The less news I watch and the
more observant I become of the people around me, the more I am
convinced that this time of crisis can be an opportunity for many to
deepen their lives and rethink the function of material goods in their
homes. Perhaps a bit simplistic, but the concept of Americans
re-evaluating what is necessary and what is superfluous in their homes
sounds fabulous to me. It is common knowledge that US Americans are
some of the most wasteful citizens on the planet, nonchalantly eating
more than our share of the world's pie and throwing out any leftovers
that weren't ours to begin with. We are all guilty of this. Our society
thrives on convenience, comfort, and "if it's there, use it up"

What does this - consumerism, wastefulness, and intentionality - have to do with Feminism?

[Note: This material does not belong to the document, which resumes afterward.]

Paper: PMC10352595 (part 6 of 8)
Gene lists read by software from the paper's tables and supplementary files (Rummagene). Names were converted to human gene symbols, whatever the organism studied; row order is not kept.

Column: CTM2-13-e1310-s002.xlsx-Intestine-Unnamed_7
Caption: Supporting Information  Click here for additional data file
Genes (1655): AKR1C3 TUBA1A SIGLEC10 CHGB STX6 SRPX TSPAN13 PCSK1N SGO1 RSAD2 F13A1 IL13 KLRD1 SACK1D KAT8 RPL31 CCL3L3 CD160 RRS1 CDCA7 CCL4 DKK3 REG1A PROM1 SYT11 MS4A3 SH2D1A PIRT TARS3 RAI2 ANKS1B CADPS HBA1 YPEL2 SPINK1 FLNA GPBAR1 A1CF MUC13 PCDH7 LCN2 APOBEC3A LRG1 NRK HIGD1B LAMA4 CDH5 HMOX1 ENG CDKN3 H3-3B KIF21A SLC13A1 TSGA10 PANK4 DMTN RPS14 IFT56 TCL1A ROBO4 CPM HBEGF MAP2K3 ADM LIPA FEN1 TYROBP CD1C CD247 TUBB TRIP13 EEF1AKMT3 HAND2 DEPDC1 GSTZ1 CYP2B6 CFP PLD4 AREG IGF2R NTAQ1 SCN9A RND3 SIPA1L2 ALPI PTGER4 MELTF TMEM181 CD4 FXYD6 ADGRL4 C1orf54 HAO2 ERO1B MATK FANCB DGKH GCLC COL6A3 NRP1 FLT1 PPP2R5B SLC35F6 THBD CNTNAP1 CSF1R HBA2 CXCL10 NBEA CARTPT ZNF700 DEFA3 TDO2 COL24A1 MKI67 CST7 BAG2 C11orf96 DUSP2 WDR24 NTNG1 BCAN RELB VSIG4 IGFBP3 ALDOB ALAS2 LILRA5 CENPF PTTG1 EOGT UTP3 AKR7L TM4SF20 STX11 CADM3 QSER1 MET ZNF345 S1PR3 SHPK EFEMP1 COQ10B CD9 RGS5 RGN SPSB1 RPL21 FABP4 PENK ACACA CAV1 MLN STAB1 PGAP4 PARN ZNRF3 UCP2 EDN3 PCOLCE CADM1 ZNF578 POLR1F CXCR6 ALOX5 H2BC9 MIS18A NUAK2 IGFBP5 KLF4 CLEC14A MUC3A TMEM59L NID1 RPH3AL LAT2 CCNP XAF1 SH3PXD2B LBX2 C1orf50 RARRES1 PPM1M DUSP4 ZC3H12A OLFM3 PGM2 EFNB1 TM4SF4 MARK2 NSG1 DIRAS3 C3AR1 CHRM3 PXDN CDH19 APOD COL4A1 GSTA2 WDFY4 C1QB CCNB1 WNT2B TBX3 ACE2 HLA-DRB1 CLMN CD63 COL14A1 HP ARHGEF26 NAALADL1 UPK3A RAB33B PTAFR FUCA1 TNFAIP6 CLEC4A IDS MAP1B FBLN2 SNURF TYMS CCL2 IL4I1 TMEFF2 RPL23 TBC1D13 RNF220 GPATCH11 TTR PLN SIGLEC12 BOC NREP RASD1 FZD1 EPS8L1 PDGFRL PRRX1 GC LIMD2 CDKL5 HCK THUMPD1 H2AX HID1 RAB21 BCL10 OR51E1 CEACAM5 CCN1 DIPK2B GAP43 MICU3 KCNMA1 WDR47 PAX4 IGFLR1 CLDN3 AGR3 OSBPL1A KIF23 NR0B2 TCF4 ELF3 TROAP CNR1 CCL21 STC1 FAM162B ZNF569 FAXDC2 CTSD BUB1B PRSS12 NR2C2 CD79A CDC20 PRR14 GABRB2 CDH13 FPR1 COLEC12 RNPEP CCL4L2 SYNJ1 PLB1 LYPD3 C17orf78 NUP205 JMJD4 FAM110A FTH1 REM1 DIXDC1 QTRT1 BAG3 PTPRE ARL6IP1 TM4SF1 UCK1 C3 PLP1 EREG TMEM37 EFL1 GZMA CXCL2 N4BP1 PIK3R1 DIP2C MSLN SNTB1 PLEKHS1 RPL27A KRT19 REG1B SNX20 GDF15 C12orf60 CREM KDR SLC45A3 CR1 GNG3 PPIL1 PHLDA2 KANK3 PRSS23 CYP4F12 F2RL1 SOD2 HLA-DQB1 NFKBIA RWDD2A VWF BYSL MSH3 MTTP TASP1 RAMP3 CTSV APOC3 SMYD2 SULT2A1 DEFA6 GPM6B KIAA0586 PKD2L1 BCL11B CMPK2 PDGFRA ECSCR MAL PDF TUBA1B CCHCR1 SNORC FSD1L CSTA SLC35F1 KIF20A TAC1 AP1M2 APOBEC3G HAPLN1 CRACR2A GYPB DYNLL2 FCGR3A STRBP SLC5A9 PLEKHG6 PXMP2 RPS18 SOX10 CBLN2 CALCRL DPT CYP2W1 FOXA3 ZNF33A TK1 RNASE6 PCDH17 SLC16A2 IRF8 PDCD1 PHOX2B HSPB6 TSPAN7 RPLP1 GYPA NHS IRAG1 LST1 NR4A3 PYY TMEM88 CCDC146 GCHFR JAML ADGRA3 CEACAM6 MAB21L1 IFIT2 UCHL1 COL15A1 CCN2 CHGA PGM2L1 SCAMP5 ASCL1 NFIA LMOD1 ITGAX ATP1A2 CCR7 INA CCRL2 CSGALNACT2 AMOTL1 ATF3 RPL32 GSTA1 COXFA4L2 TMSB10 PLVAP FABP2 RGMB ALDOC SCHIP1 PRND CENPL IL22RA2 IL1RN CPAP CXCR4 VPREB3 CD3D MSR1 GALE EAF2 HSPA12B IL22RA1 TPSAB1 HMGCS2 SDCBP2 CD36 SMTN GIMAP7 ADAM28 PPP1R3C CHI3L2 CCNG2 MRC1 RPS29 TINAGL1 SNX16 ADGRF5 SIK2 AFG2B EGFL6 FBXO2 LUM RC3H1 MDFIC GDNF PIM2 ABCB10 CSF2RA NCAM2 CD33 OVOL1 EMP1 ELN CH25H COL1A2 MEX3B NUSAP1 CSRP2 SNF8 CD83 IL2RB BCL11A TACR2 SLC27A3 PTX3 DHDDS C1orf162 OGN TUBB2B RASSF5 SLC13A2 POLD4 AFP RAB3B IER3 NRCAM ZNF621 CTSC AADAC FBXO36 KRT20 STXBP1 ZC3H3 ISG15 CASZ1 CDK12 RNASET2 JAG1 MT1G FGF13 MROH8 CCNA2 H2BC11 CTSE ZNF503 MYL11 HERC5 ADH1C LTBP1 SPANXN3 TNNI2 IL1B SULT1E1 POSTN PPP1R35 DUSP5 ARL17B CAPN5 AMOTL2 KPNA2 HLA-DPB1 MAP3K7CL ADIRF VPREB1 CPVL HCN3 AKR1B10 CKB BIRC5 ZFAND2A KCNMB2 PGM5 APLNR NFYA MAOA CDHR2 SCT PIK3AP1 SP140 PCLAF NLRP3 RPL34 S100A14 RAD54L2 REP15 TMEM200A S100G IL17B MS4A6A BMP4 BATF3 COL2A1 MAPK8IP2 BLM RPL13 ICOS C1QTNF7 NNAT PRKCB ZNF587B DDHD2 TRIM16 CAVIN1 SPP1 CFL1 PSRC1 AXL ADH1B PLA2G2A FRMD4A HBB LIMS2 S100A8 HOXD8 THY1 SFRP2 KCNJ13 CDH6 PAX5 SH2D4A ITLN2 GUCA2A RPS19 RAB29 BTNL9 CLEC10A VTN IL40 APLP1 ACVR1C SEL1L3 HSPA6 EGR1 HCAR3 TPT1 ASPN CSF2 CENPU FOLH1 FFAR2 LGI4 GAL PLAC8 PRXL2C ARSJ SLC6A20 RBP2 SAMHD1 RPS6 LILRB5 PLEC LBH CKS2 CD180 EEPD1 NFIB LGR5 TOP2A LCP1 WARS1 C5AR1 ETFBKMT OGDHL SEMA6D TFPI2 FZD2 CD40LG CYP3A4 AFAP1L1 RBBP9 TIE1 APPBP2 KCNN3 NPL RPS27A CST3 CTSG AP4E1 DOP1B CPA2 TPM2 RTN1 ABHD6 S100A9 DRAXIN ATP7B TMEM106A MCM4 RGS16 AZGP1 CPNE4 TVP23A MME LILRB2 SLC2A3 FMO1 AMPD3 SLC37A4 B2M FLT4 EPB41L4B MYL6 VIM DENND4C SPTY2D1 MT-ND3 CD8A BCAS1 HOXB7 CXCL8 CD163L1 ACTG2 MIEF1 FABP6 CDCA3 MYH11 DMTF1 SPINK4 TPD52L1 SELENOP RBP4 PLAT ACSL5 LAPTM5 SGCD UGT2B7 MT1H TRMU CXCL14 CRABP2 IGFBP2 GPNMB DDX60L SYNM SLC28A2 KCNA5 MS4A7 DPYSL3 GLA FHIT RNF19B CHSY1 TPM1 TAGLN3 TPP1 PLA2R1 KDF1 MT1X STX1A TSPAN8 P2RX1 PCDH12 LAMC2 IFI6 LCN15 KIFC1 HES1 PMAIP1 HNF1A CRIM1 FNDC3A BTC WRNIP1 DPP6 DSEL HBG2 LSP1 GEM MMRN1 TRPV1 TAGLN CD93 HSPA1B DLX1 ARPC1B DLL1 KIF5A SOSTDC1 SH3RF3 MXRA5 EVI2B CLEC11A CALB2 ZCWPW1 G0S2 KIF3A KLF11 CD96 GJA1 ENDOD1 OXER1 TIGIT CD14 LAMA3 UBTD1 HABP4 SERPINB2 C5orf22 VNN2 CALD1 NDC1 ASB2 SLC7A8 NPY1R ZNF804A TNFRSF12A HLA-DQA2 NRXN1 MMP12 MAP3K11 ADAMTS14 SYT1 RHBDF2 CBX7 AHSP KCNJ8 ARFGEF3 GUCA2B GNLY MAP4K2 C14orf132 ALDH1A1 KATNB1 FSTL1 CTHRC1 ENPP3 HRH1 CCL25 SHISA3 NEU1 FGL2 ANO6 ZNF473 TMEM255B FABP3 TMT1B MAD2L1 PTPRD ANGEL1 MED20 ZNF443 KLRB1 CA13 ZNF714 A2M GPR84 ISX CRIP2 SOCS1 BATF2 NDRG4 HRC ALOX5AP MFAP5 SLC18A2 CD7 CLEC7A CLEC9A MYO1F SEC31B ARRB1 LYZ IL17A COL9A1 DNER CLC EDN1 CCND3 LCA5 PI15 ABCC9 CA7 PYGO1 FOS RAC2 PODXL MRGPRF THAP10 FAM124A ADAMTS5 PECAM1 AOC3 CD53 HMGB2 HLA-DRA SAMD9L OSM CTSB ZCCHC12 KHK BRF1 HAS1 CTSS ANXA13 NDC80 AURKB IL23A SLC43A3 COG8 SLAMF1 CETP UBE2C RIPOR2 ZFYVE27 RIMS3 SLC2A2 APOB CCL3 RPL30 RCAN2 LAIR2 SECISBP2 SLC12A2 TIMP3 SH2D6 KDELR3 GALNT8 FRZB FOLR2 CTSA CYP26B1 BEX1 RPS3A MT-CO2 NECAB3 ALPL MGP H2AZ1 BGN SSTR2 KCTD12 MFAP4 TMEM190 KHDRBS1 RGS13 IL6 COL4A6 GNG11 SYP ULBP2 FRMD3 CYSRT1 CHDH CCL11 PCDHB6 LPGAT1 SIGLEC1 KDM6B CALHM6 FGB KCNK2 BDH1 GPR34 XCL1 LARP1B VPS26B LARGE1 ZSWIM6 EHF BICD2 CDH2 SI MKX FOXP2 PCNA CD72 RPS15 ARL14 BTG2 ME1 ATP8B2 C6 EMCN KREMEN1 CLDN23 AKT3 PIGA MT-ND2 FHL1 STUM REEP2 TDP2 SLC7A6OS RAD51 RPL3 PRRG4 CTU2 RETN DOCK11 JCHAIN MAN2B1 FBXW4 LITAF MGST1 EGR2 CXCL11 SLCO4C1 COL5A3 PLA2G7 SHISA4 SYNPO2 TMIGD1 MAL2 NUDT10 SLC46A3 SFRP1 OSR1 ENPP2 CAMK1D SPARCL1 ECPAS SNX22 PCK1 FKBP4 SNAP25 KLF6 EMC1 SH2D2A CCK ASF1B DHX33 CHML TNC HECA GEMIN8 GHRL PIP4K2A IL33 MPEG1 FLRT2 CFAP65 SCUBE2 TGFBI CNN3 PIMREG FEZ1 HPGDS CDHR3 TBC1D4 ADRB3 CCL20 SLPI ZMYND11 CITED4 CPE NPY TEK FMNL3 MARS2 AGR2 DENND6B SECTM1 TRAT1 XCL2 EVI2A TONSL GCNT3 ADAM12 DIABLO FRAT1 FNDC1 VNN1 STMN1 CTLA4 PAX6 DCBLD1 IL11RA GPR183 KCNAB1 CKAP2 HLA-DQA1 VSTM4 TRAPPC8 ADAMDEC1 CYBB COL12A1 APOA1 SNX2 CCL5 ARHGDIB INSIG1 NHLRC3 ZNF333 FCGBP TFB2M FMN1 IL10RA PROX1 DNAH14 H2AC20 RUFY3 CLDN4 CENPM DKK1 ZNF273 EDNRA SLIT2 NOS1 TMSB15A LYRM1 GJC1 TRMT10A PLEKHA6 C1QC NKG7 CD79B USPL1 CHORDC1 MEF2C LTF TMEM91 GLE1 MYL9 CMTM8 SMPDL3B HOXB3 FCRL2 BCHE CD69 CXCL1 NTS DEPP1 DCBLD2 POLE MT1F NKD1 MPO HOXB5 CFTR VMO1 FDCSP ASPHD1 IGLL1 RAB30 TMEM130 PPARGC1B TNFAIP3 TMEM100 HBM ENPEP CEP57L1 SAT1 ATPAF1 APOC1 GRAMD1A COL1A1 RGS2 DDIT3 PCSK1 CCR1 SELL AIM2 CDK1 SPRTN CCDC74A L1CAM NNMT PIWIL2 HLA-DPA1 KNSTRN OLFM1 MTF1 CYYR1 CXCL3 CPA3 ACTRT3 PLEK GADD45B CCNB2 PDE4A TNFSF15 HS3ST1 CGRRF1 TSPAN2 SCG3 RHEX GZMB GRAP CD74 RCSD1 NCR3 NKX2-3 COL3A1 MS4A4A FAM228B BIRC3 HSPG2 GLI4 NTF3 GALNT6 IGLL5 NEUROD6 NSG2 TMPRSS2 DNASE1L3 CLDN6 C8orf76 PTGR1 P2RY13 ARHGAP6 PPM1L CCDC3 CAVIN2 ITLN1 PECR SELE IFI27 KRT18 EFNA1 RPS23 TBC1D16 AIF1 FCMR PTN IGFBP7 NCOA7 EEF1A1 NOTCH4 C7 KLRG1 CNN1 IGFBP4 HHIP FPR3 SLC48A1 ZNF34 NKRF TCIM DLGAP5 TRIB1 MAP3K4 CRMP1 NEUROD1 RFT1 THEMIS2 SLC7A7 ERG CEP250 DEFA5 ADGRG3 DPP4 MAPT NOTCH3 ACKR1 SKIL SPAG5 PRSS57 CREB3L3 ITGB7 PIGR LTBP2 PPP1R14D KIF5C PACSIN3 COX4I2 FAM217B MND1 CLDN2 POU2F1 SAMSN1 PEDS1 NT5DC4 LGMN PCGF6 SMIM24 MOXD1 TNKS2 KITLG BATF DYRK1B HYLS1 GPX2 VIP HACD1 PLA2G2D HMBOX1 HEY1 TUBA1C MCAM ZMYM5 DNAJC28 GNG4 CD27 ANXA1 ZNF33B HBG1 ZNF260 TSPO APOA4 LGALS3 TFF1 RPS3 MS4A1 BOP1 CCL8 ABCC1 LIX1 MT-ND1 LY96 LYVE1 SERF2 TPSB2 TFF3 RBP7 RHOJ CRYAB DMBT1 GPR42 SPON1 PEX10 TPH1 RNASE2 MAP3K14 NPTX2 PRSS2 RERGL DES SNCA MAFF MIA CYP1B1 MAP2 TRIL SERPINE1 SNCG MADCAM1 UBB NCOA3 SPINK2 NCF4 CLN8 UBE2T SCN3B LAMP3 FBXL12 HMGN5 MISO1 BICDL1 NLGN4X SOBP PDCD11 SCG5 C1QA ACTA2 PTMA GDA HSPD1 UHRF1 RACGAP1 DCN CD34 RPL7 TNFSF10 CCNA1 RHOH RAB3C CD163 PPP1R15A RGS1 MYCT1 LAD1 SST GIP RAB42 SPARC ABCG8 CD209 LCK CTSW PLCD3 HAAO COXFA4L3 RNF217 CUBN NPTXR TESK1 NCAM1 IFNG CD86 CENPH LSM14B S100A12 GPR82 DCLK1 TYW1B RASSF6 HAMP SULT1A1 GPR137C TMEM158 HSPB1 PPP4R3B BAALC PALM HEATR5B UBP1 SLC15A1 GGTA1 REG4 SH3TC1 KIF16B FFAR3 KLRF1 SRGN VSIG10L SPC25 SCARF1 ELAVL4 GMIP CMBL ADAMTS1 TMEM253 DLK1 MT-CYB ENC1 SFRP4 CLEC2B FABP1 HSPB8 PNMA1 LTA SMAP1 MUC2 S100A4 H4C3 CCL19 PABIR3 CLDN5 LHFPL6 CD48 SCG2 CRABP1 SULF1 IL2 DNAJC5 MNDA NT5DC2 ABCC8 RNASE1 GNAO1 TUBB2A KRT17 CD244 ETV2 RPLP0 BDKRB1 TRIB2 PIP4P2 GPX3 GUCY1A2 RNF144B CALCB SMC4 TSPAN17 MYO7A TSPAN1 FTL COL4A2 NBL1 DDX21 MT1A KRABD5 OTUD3 RND1 C1QTNF3 PLAU STAC3 LRRN4CL MCEMP1 HEY2 COTL1 RCAN1 RET FAM167B MAP1A SHPRH TPX2 ITM2A HLA-DRB5 PDS5B PFN1 PRSS35 TMEM170A MT-ND4 PRPH VCAN DNAJC12 MYLK MMP9 PTGS2 NUDT7 RPL15 RUNX1T1 HMGXB3 RGCC FGA HTR3A BASP1 SPIB DNA2 MT-CO3 OLFM4 MTFP1 FADS1 PLAUR HLA-DMB GBP1 GATA2 MPZ PCDHB16 GBP5 MT1E RRM2 INS NCOR2 GMFG CXCL9 GPR20 LNX2 PI4K2A FOXK2 RPS27 IGFBP6 RPL13A HTRA3 TMOD1 CLCA1 TTC39B CD52 PRTN3 SBF1 CLEC2D CD40 S100B GPR161 LCT KLRC1 EDIL3 PKMYT1 P2RY11 ACOX3 IL32 PDE4C PTPN7 MCOLN1 PPT1 FKRP CA4 MLLT11 SLC6A19 RAD51AP1 ETV1 GRAP2 IDO1 STMN4 GCLM ZNF136 RAPGEFL1 ZKSCAN2 BEST4 PIK3R6 RAMP2 CRYZ RNF130 PLCE1 HEPACAM2 GZMK GJA4 PTGDS RPL10 CRYBA2 MARCKSL1 IGSF6 NPAS3 ARC TMSB4X FCN1 LAMB3 MYO9A ERP27 GPR146 SLC10A3 GCSAM EGFL7 PGF ACE HECTD1 SPOCK2 HLA-DMA SGK2 LAMP5 LRRC66 CDC23 OLFML2A SPOCK3 REEP1 GPC3 ALCAM TM6SF1 AOC1 MTPAP PSMC3IP TMEM71 EPHA2 MRE11 TM4SF5 ESAM SLC4A1 RCOR1 REG3G PCP4 TICAM1 FBP1 MCTP1 MT-ATP6 EPAS1 APOA2 HLA-DOB ADAMTS9 MAPRE3 CRYL1 RNF208 LTB FOXC2 GINS1 VEGFC IPO9 FCER1G RNF175 TEAD2 KRTCAP3 PLAC9 DRAM1 PRPF8 CDK14 CCDC80 SYN1 TEFM BMPER PKIA RAB25 IL7R STMN2 ITGB2 MT-CO1 MT2A LPAR6 SLAMF7 CHL1 ANGPT1 UBE2H SOX17 IL2RA ZNF331 DAPP1 ATP6V1G2 PLK1 SCGN GCG NRP2 C16orf54 PTPRZ1 SERPINF1 SCN7A VAMP5 REN ROM1 BCL2A1 EML5 FABP5 FBXL16 CHRNA3 BST1 CLASP2 RCAN3 BEX5 CD24 NDUFAF5 SOX7 ZNF154 FZR1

Jessica Hoffman wrote an excellent article that envisioned what a feminist liberation looks like
and how systematic powers (racism, economic hierarchy, ableism, sexism)
- particularly capitalism - function as a multi-systematic team of
oppression. She writes that it is not enough to recognize
"intersectionality," as a lens to view feminists themselves, but also
how to analyze the existing oppressive forces around us. She argues, "I
do think that resisting capitalism, globally, is integral to
antiracist, progressive, social-justice feminisms — that is, the only
kinds of feminism I think have a chance of liberating anyone/everyone,
and the only kinds of feminism I want to have anything to do with."

(I'm not going to rehash her points, you really should just go and read yourself.)

not going to go on a rant about capitalism, but I do want to apply a
similar analysis to our daily lives, questionable (at best) practices
of spending, and the connection to clear(er) feminist practices.Recently, I viewed a short clip on Momversation
which covered how to talk to your children about the financial crisis
with your children. Now, don't get me wrong, it's a commendable act to
to take the proverbial teachable moment to educate your child about
good spending habits and helping them understand the power of a dollar.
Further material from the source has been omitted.